Mark Doughty plays buzzword bingo
Presenter: Mark Doughty, Brite-HR
The atmosphere of cosy agreement that had settled over the
room was shattered by the appearance of Mark Doughty of Brite-HR,
who proudly announced himself a contraversialist. Straight
away he let fly with the bullet-points.
- 90% of companies fail to achieve profitable growth (he
accused)
- 90% don't execute strategy
- 60% (horror of horrors) don't link their strategy to budgets
I might have wondered why we didn't all give up and go home…
had I not recognised a fairly familiar presentational technique
at work here. Business people like being told they're crap.
It gets the juices flowing. Doughty was going to shake our
view of the world, confront our received opinions, and we
were going to lap it all up.
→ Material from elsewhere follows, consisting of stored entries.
## Reaction sequence 1
Step 1: Acetyl-[acyl-carrier protein] + Malonyl-[acyl-carrier protein] => Acetoacetyl-[acp]. Acetyl-[acyl-carrier protein] + Malonyl-[acyl-carrier protein] <=> Acetoacetyl-[acp] + CO2 + Acyl-carrier protein (R04355, EC 2.3.1.179). Catalysed by 3-oxoacyl-[acyl-carrier-protein] synthase II: fabF (NMBH4476_0218), NMBH4476_0518.
Step 2: Acetoacetyl-[acp] <=> (3R)-3-Hydroxybutanoyl-[acyl-carrier protein]. (3R)-3-Hydroxybutanoyl-[acyl-carrier protein] + NADP+ <=> Acetoacetyl-[acp] + NADPH + H+ (R04533, EC 1.1.1.100). Catalysed by 3-oxoacyl-[acyl-carrier protein] reductase: NMBH4476_0519, fabG (NMBH4476_1862).
Step 3: (3R)-3-Hydroxybutanoyl-[acyl-carrier protein] <=> But-2-enoyl-[acyl-carrier protein]. (3R)-3-Hydroxybutanoyl-[acyl-carrier protein] <=> But-2-enoyl-[acyl-carrier protein] + H2O (R04428, EC 4.2.1.59). Catalysed by 3-hydroxyacyl-[acyl-carrier-protein] dehydratase: fabZ (NMBH4476_0176).
Step 4: But-2-enoyl-[acyl-carrier protein] <=> Butyryl-[acp]. Butyryl-[acp] + NAD+ <=> But-2-enoyl-[acyl-carrier protein] + NADH + H+ (R04429, EC 1.3.1.9). Catalysed by enoyl-[acyl-carrier protein] reductase I: NMBH4476_0331. Alternatively: Butyryl-[acp] + NADP+ <=> But-2-enoyl-[acyl-carrier protein] + NADPH + H+ (R04430, EC 1.3.1.10). Catalysed by enoyl-[acyl-carrier protein] reductase I: NMBH4476_0331.
Step 5: Butyryl-[acp] + Malonyl-[acyl-carrier protein] => 3-Oxohexanoyl-[acp]. Butyryl-[acp] + Malonyl-[acyl-carrier protein] <=> 3-Oxohexanoyl-[acp] + CO2 + Acyl-carrier protein (R04952, EC 2.3.1.179). Catalysed by 3-oxoacyl-[acyl-carrier-protein] synthase II: fabF, NMBH4476_0518.
Step 6: 3-Oxohexanoyl-[acp] <=> (3R)-3-Hydroxyhexanoyl-[acyl-carrier protein]. (3R)-3-Hydroxyhexanoyl-[acyl-carrier protein] + NADP+ <=> 3-Oxohexanoyl-[acp] + NADPH + H+ (R04953, EC 1.1.1.100). Catalysed by 3-oxoacyl-[acyl-carrier protein] reductase: NMBH4476_0519, fabG.
Step 7: (3R)-3-Hydroxyhexanoyl-[acyl-carrier protein] <=> trans-Hex-2-enoyl-[acp]. (3R)-3-Hydroxyhexanoyl-[acyl-carrier protein] <=> trans-Hex-2-enoyl-[acp] + H2O (R04954, EC 4.2.1.59). Catalysed by 3-hydroxyacyl-[acyl-carrier-protein] dehydratase: fabZ.
Step 8: trans-Hex-2-enoyl-[acp] <=> Hexanoyl-[acp]. Hexanoyl-[acp] + NAD+ <=> trans-Hex-2-enoyl-[acp] + NADH + H+ (R04955, EC 1.3.1.9). Catalysed by enoyl-[acyl-carrier protein] reductase I: NMBH4476_0331. Alternatively: Hexanoyl-[acp] + NADP+ <=> trans-Hex-2-enoyl-[acp] + NADPH + H+ (R04956, EC 1.3.1.10). Catalysed by enoyl-[acyl-carrier protein] reductase I: NMBH4476_0331.
Step 9: Hexanoyl-[acp] + Malonyl-[acyl-carrier protein] => 3-Oxooctanoyl-[acp]. Hexanoyl-[acp] + Malonyl-[acyl-carrier protein] <=> 3-Oxooctanoyl-[acp] + CO2 + Acyl-carrier protein (R04957, EC 2.3.1.179). Catalysed by 3-oxoacyl-[acyl-carrier-protein] synthase II: fabF, NMBH4476_0518.
Step 10: 3-Oxooctanoyl-[acp] <=> (3R)-3-Hydroxyoctanoyl-[acyl-carrier protein]. (3R)-3-Hydroxyoctanoyl-[acyl-carrier protein] + NADP+ <=> 3-Oxooctanoyl-[acp] + NADPH + H+ (R04536, EC 1.1.1.100). Catalysed by 3-oxoacyl-[acyl-carrier protein] reductase: NMBH4476_0519, fabG.
Step 11: (3R)-3-Hydroxyoctanoyl-[acyl-carrier protein] <=> trans-Oct-2-enoyl-[acp]. (3R)-3-Hydroxyoctanoyl-[acyl-carrier protein] <=> trans-Oct-2-enoyl-[acp] + H2O (R04537, EC 4.2.1.59). Catalysed by 3-hydroxyacyl-[acyl-carrier-protein] dehydratase: fabZ.
Step 12: trans-Oct-2-enoyl-[acp] <=> Octanoyl-[acp]. Octanoyl-[acp] + NAD+ <=> trans-Oct-2-enoyl-[acp] + NADH + H+ (R04958, EC 1.3.1.9). Catalysed by enoyl-[acyl-carrier protein] reductase I: NMBH4476_0331. Alternatively: Octanoyl-[acp] + NADP+ <=> trans-Oct-2-enoyl-[acp] + NADPH + H+ (R04959, EC 1.3.1.10). Catalysed by enoyl-[acyl-carrier protein] reductase I: NMBH4476_0331.
Step 13: Octanoyl-[acp] + Malonyl-[acyl-carrier protein] => 3-Oxodecanoyl-[acp]. Octanoyl-[acp] + Malonyl-[acyl-carrier protein] <=> 3-Oxodecanoyl-[acp] + CO2 + Acyl-carrier protein (R04960, EC 2.3.1.179). Catalysed by 3-oxoacyl-[acyl-carrier-protein] synthase II: fabF, NMBH4476_0518.
Step 14: 3-Oxodecanoyl-[acp] <=> (3R)-3-Hydroxydecanoyl-[acyl-carrier protein]. (3R)-3-Hydroxydecanoyl-[acyl-carrier protein] + NADP+ <=> 3-Oxodecanoyl-[acp] + NADPH (R04534, EC 1.1.1.100). Catalysed by 3-oxoacyl-[acyl-carrier protein] reductase: NMBH4476_0519, fabG.
Step 15: (3R)-3-Hydroxydecanoyl-[acyl-carrier protein] <=> trans-Dec-2-enoyl-[acp]. (3R)-3-Hydroxydecanoyl-[acyl-carrier protein] <=> trans-Dec-2-enoyl-[acp] + H2O (R04535, EC 4.2.1.59). Catalysed by 3-hydroxyacyl-[acyl-carrier-protein] dehydratase: fabZ.
Step 16: trans-Dec-2-enoyl-[acp] <=> Decanoyl-[acp]. Decanoyl-[acp] + NAD+ <=> trans-Dec-2-enoyl-[acp] + NADH + H+ (R04961, EC 1.3.1.9). Catalysed by enoyl-[acyl-carrier protein] reductase I: NMBH4476_0331. Alternatively: Decanoyl-[acp] + NADP+ <=> trans-Dec-2-enoyl-[acp] + NADPH + H+ (R04962, EC 1.3.1.10). Catalysed by enoyl-[acyl-carrier protein] reductase I: NMBH4476_0331.
Step 17: Decanoyl-[acp] + Malonyl-[acyl-carrier protein] => 3-Oxododecanoyl-[acp]. Decanoyl-[acp] + Malonyl-[acyl-carrier protein] <=> 3-Oxododecanoyl-[acp] + CO2 + Acyl-carrier protein (R04963, EC 2.3.1.179). Catalysed by 3-oxoacyl-[acyl-carrier-protein] synthase II: fabF, NMBH4476_0518.
Step 18: 3-Oxododecanoyl-[acp] <=> (3R)-3-Hydroxydodecanoyl-[acyl-carrier protein]. (3R)-3-Hydroxydodecanoyl-[acyl-carrier protein] + NADP+ <=> 3-Oxododecanoyl-[acp] + NADPH + H+ (R04964, EC 1.1.1.100). Catalysed by 3-oxoacyl-[acyl-carrier protein] reductase: NMBH4476_0519, fabG.
Step 19: (3R)-3-Hydroxydodecanoyl-[acyl-carrier protein] <=> trans-Dodec-2-enoyl-[acp]. (3R)-3-Hydroxydodecanoyl-[acyl-carrier protein] <=> trans-Dodec-2-enoyl-[acp] + H2O (R04965, EC 4.2.1.59). Catalysed by 3-hydroxyacyl-[acyl-carrier-protein] dehydratase: fabZ.
Step 20: trans-Dodec-2-enoyl-[acp] <=> Dodecanoyl-[acyl-carrier protein]. Dodecanoyl-[acyl-carrier protein] + NAD+ <=> trans-Dodec-2-enoyl-[acp] + NADH + H+ (R04724, EC 1.3.1.9). Catalysed by enoyl-[acyl-carrier protein] reductase I: NMBH4476_0331. Alternatively: Dodecanoyl-[acyl-carrier protein] + NADP+ <=> trans-Dodec-2-enoyl-[acp] + NADPH + H+ (R04725, EC 1.3.1.10). Catalysed by enoyl-[acyl-carrier protein] reductase I: NMBH4476_0331.
Step 21: Dodecanoyl-[acyl-carrier protein] + Malonyl-[acyl-carrier protein] => 3-Oxotetradecanoyl-[acp]. Dodecanoyl-[acyl-carrier protein] + Malonyl-[acyl-carrier protein] <=> 3-Oxotetradecanoyl-[acp] + CO2 + Acyl-carrier protein (R04726, EC 2.3.1.179). Catalysed by 3-oxoacyl-[acyl-carrier-protein] synthase II: fabF, NMBH4476_0518.
Step 22: 3-Oxotetradecanoyl-[acp] <=> (3R)-3-Hydroxytetradecanoyl-[acyl-carrier protein]. (3R)-3-Hydroxytetradecanoyl-[acyl-carrier protein] + NADP+ <=> 3-Oxotetradecanoyl-[acp] + NADPH + H+ (R04566, EC 1.1.1.100). Catalysed by 3-oxoacyl-[acyl-carrier protein] reductase: NMBH4476_0519, fabG.
Step 23: (3R)-3-Hydroxytetradecanoyl-[acyl-carrier protein] <=> trans-Tetradec-2-enoyl-[acp]. (3R)-3-Hydroxytetradecanoyl-[acyl-carrier protein] <=> trans-Tetradec-2-enoyl-[acp] + H2O (R04568, EC 4.2.1.59). Catalysed by 3-hydroxyacyl-[acyl-carrier-protein] dehydratase: fabZ.
Step 24: trans-Tetradec-2-enoyl-[acp] <=> Tetradecanoyl-[acp]. Tetradecanoyl-[acp] + NAD+ <=> trans-Tetradec-2-enoyl-[acp] + NADH + H+ (R04966, EC 1.3.1.9). Catalysed by enoyl-[acyl-carrier protein] reductase I: NMBH4476_0331. Alternatively: Tetradecanoyl-[acp] + NADP+ <=> trans-Tetradec-2-enoyl-[acp] + NADPH + H+ (R04967, EC 1.3.1.10). Catalysed by enoyl-[acyl-carrier protein] reductase I: NMBH4476_0331.
Step 25: Tetradecanoyl-[acp] + Malonyl-[acyl-carrier protein] => 3-Oxohexadecanoyl-[acp]. Tetradecanoyl-[acp] + Malonyl-[acyl-carrier protein] <=> 3-Oxohexadecanoyl-[acp] + CO2 + Acyl-carrier protein (R04968, EC 2.3.1.179). Catalysed by 3-oxoacyl-[acyl-carrier-protein] synthase II: fabF, NMBH4476_0518.
Step 26: 3-Oxohexadecanoyl-[acp] <=> (3R)-3-Hydroxypalmitoyl-[acyl-carrier protein]. (3R)-3-Hydroxypalmitoyl-[acyl-carrier protein] + NADP+ <=> 3-Oxohexadecanoyl-[acp] + NADPH + H+ (R04543, EC 1.1.1.100). Catalysed by 3-oxoacyl-[acyl-carrier protein] reductase: NMBH4476_0519, fabG.
Step 27: (3R)-3-Hydroxypalmitoyl-[acyl-carrier protein] <=> trans-Hexadec-2-enoyl-[acp]. (3R)-3-Hydroxypalmitoyl-[acyl-carrier protein] <=> trans-Hexadec-2-enoyl-[acp] + H2O (R04544, EC 4.2.1.59). Catalysed by 3-hydroxyacyl-[acyl-carrier-protein] dehydratase: fabZ.
Step 28: trans-Hexadec-2-enoyl-[acp] <=> Hexadecanoyl-[acp]. Hexadecanoyl-[acp] + NAD+ <=> trans-Hexadec-2-enoyl-[acp] + NADH + H+ (R04969, EC 1.3.1.9). Catalysed by enoyl-[acyl-carrier protein] reductase I: NMBH4476_0331. Alternatively: Hexadecanoyl-[acp] + NADP+ <=> trans-Hexadec-2-enoyl-[acp] + NADPH + H+ (R04970, EC 1.3.1.10). Catalysed by enoyl-[acyl-carrier protein] reductase I: NMBH4476_0331.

Bring it on, Doughty.
Thirty or so minutes later, at the end of a deck of PowerPoints
crammed to the gills with charts, stats, quotes and criss-crossing
arrows, over which Doughty's rapid-fire delivery played buzzword
bingo (his phrase) he asked us if we had any questions.
There was stunned silence.
Then, hesitantly, a woman from the public sector raised her
hand. Could he summarise the three simple steps we should
take, she requested, in order to deliver ourselves from the
overwhelming crapness he had identified (this was fortuitous
for me as up until now I had not managed to take any notes).
I captured his answer in full.
1. Understand the business - 'most organisations have 5 or
6 processes they need to manage the hell out of' - identify
these and… well, manage the hell out of them.
2. Find the bottlenecks - quantify the value being lost and
that will give you your business case.
3. Capture the good stuff - and measure others against that
capability.
Seemed sensible. We were happy now. Until Doughty caused
another silence - more confused than stunned this time, I
felt - by adding that if you couldn't forsee getting an ROI
out of an e-HR system within 12 months, you shouldn't buy
it. Brows furrowed. Since major e-HR systems are liable to
take at least that long to implement effectively, bearing
in mind the change issues and the problems of data quality
alluded to earlier, didn't that rule out more or less… everything?
(Especially if you're going to spend four years on a TNA.)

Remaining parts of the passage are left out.